Let's illustrate them now.

• Indicate that the protein may cross the nuclear envelope using gated transport.
  • Pores in the nuclear envelope form gates through which molecules can travel in both directions.

• Denote that gated transport in the nucleus is energy-dependent.
  • Proteins that are imported into the nucleus include those involved in DNA transcription and replication.

• Indicate that a protein can use translocation to enter each of the following organelles:
  • Mitochondria
  • ER
  • Peroxisome

• The protein refolds to its appropriate conformation in these compartments.

• Now, denote that translocation is mediated by protein translocators, which span the peroxisomal membrane, and both outer and inner membranes mitochondria.

Finally, return to our diagram so we can address outcome 3.

• Show that the signal sequence on the partially synthesized protein in outcome 3 directs the entire complex to the ER membrane where it docks.

• Show that this process also requires a protein translocator embedded in the ER membrane.

Now, let's differentiate the timing of translocation for the proteins in outcomes 2 and 3. We will use symbols for cotranslational and posttranslational transport for clarity.
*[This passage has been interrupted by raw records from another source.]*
chemical compound accumulation: decreased (succinate(1-))
Saccharomyces cerevisiae S288C, Saccharomyces Genome Database phenotype annotations

Parent terms: is a chemical compound accumulation: decreased

Genes whose perturbation gives this phenotype (1):
- UGA2 (succinate-semialdehyde dehydrogenase (NAD(P)(+))): null, classical genetics, succinate increased by 2-fold relative to the 3-fold increase observed in wt PMID:27037708
microRNA set: Bzrap1
Species: Mus musculus
Database: miEAA, miRTarBase mature

microRNAs (1):
mmu-miR-136-5p
Organism: Homo sapiens
Source: Enrichr library Rare Diseases GeneRIF Gene Lists
Set type: genes associated with a disease
Resource: https://www.ncbi.nlm.nih.gov/gene/about-generif

Genes (144):
MIR196B, IFNA1, IFNA17, IFIT3, DNM1L, TAOK1, CLEC5A, GZMB, LGALS9, HMOX1, TREM1, IFNB1, CXCL10, HSPA5, RAB18, NLRP3, MMP9, CRP, ITGAV, MIR1246, CGAS, LGALS3BP, IL15, MIR21, MIR320A,
MAPK3, LAMP1, PLCE1, HMGB1, HAVCR1, FCGR1A, PRKRA, NEAT1, MRC1, MBL2, LCN2, IFI27, ADIPOQ, CTSL, KDR, RIGI, FURIN, TRIM25, SYK, IL2, STING1, TPSAB1, ABCF1, OAS1, TLR3,
DLL4, ANGPT2, F3, ADA2, HNRNPC, IL33, MAVS, FASN, HLA-DRB1, TNFRSF9, MIR150, CCL5, IL1RN, TPCN2, IL15RA, CSK, CXCR3, HNRNPK, COG1, KEAP1, ITCH, TGFB1, DAXX, NFKB1, TYRO3,
MIR378A, CXCL11, PAX5, MIR146A, MMP2, PLAAT4, SHFL, FCGR2A, GBF1, NEK2, IL21, MIR548G, HLA-A, MYD88, PML, RETREG1, G3BP1, TLR7, VWF, ATP1A1, CD27, OAS3, CCR5, FLT1, HGF,
DROSHA, DGCR8, ICAM1, IL33R, MICB, CD163, JUN, DDX3X, GAS6, BAK1, IL10, VDAC1, MAPK1, DLL1, ANGPT1, TRIM6, RSAD2, KIR3DL1, LGALS1, WWP1, IL1B, BAG3, HLA-B, IFIH1, CD83,
TPCN1, DDX21, DICER1, IL6, IL18, NPC1, CD209, P2RX7, TLR10, NUDT16, CCL2, SQSTM1, CMA1, PLAT, TNF, EXT1, TLR4, VEGFA, IPO5

Gene set: Hemorrhagic fever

• Indicate that in outcome 2, translocation is post-translational.
  • Thus, proteins can enter the ER before or after translation is complete.

• Indicate that in outcome 3, translocation is cotranslational. In other words, ribosomes continue synthesizing the protein as it enters the translocator, unlike the translocation of outcome 2, which was post-translational.

This brings us to our final transport mechanism: vesicular transport.

• To illustrate this, draw a vesicle in each of the following locations:
  • Between the ER and Golgi
  • Adjacent to the cisternal stacks of the Golgi
  • Between the Golgi and the plasma membrane.

• Now, draw an arrow from the ER to the first adjacent vesicle to show that proteins travel from the ER in membrane-bound vesicles.

• Use another arrow to show that this vesicle delivers proteins to the Golgi apparatus, where they are processed and modified.
  • In general, transport vesicles carry cargo derived from the lumen of one compartment and fuse with their destination compartment to deliver it.

• Again, use arrows to show that the vesicle travels through the Golgi stacks in this manner.

• Draw a final arrow to show that the fully modified protein buds from the Golgi in a final vesicle.

• Denote that in vesicular transport, proteins do not have to cross membranes as they do in the other transport mechanisms.
  • The lumens of organelles mix as transport vesicles fuse with them.
  • Thus, proteins avoid the thermodynamic expense of crossing a membrane.

This brings us to our final point.

• Write that compartments are topologically equivalent if molecules can get from one to another without having to cross a membrane.

• To illustrate this, shade the lumen of the endoplasmic reticulum, the Golgi apparatus, and the vesicles that bud from and fuse with them a single color.
  • These spaces are topologically equivalent because molecules can move between them without crossing a membrane.

• Shade the space between the outer and inner membrane of the nuclear envelope the same color.
  • As we illustrated, this space is continuous with the ER lumen.

• Finally, shade the mitochondrion, nucleus and peroxisomes with three different colors to illustrate that they are topologically distinct.
  • Molecules must cross membranes to enter these compartments.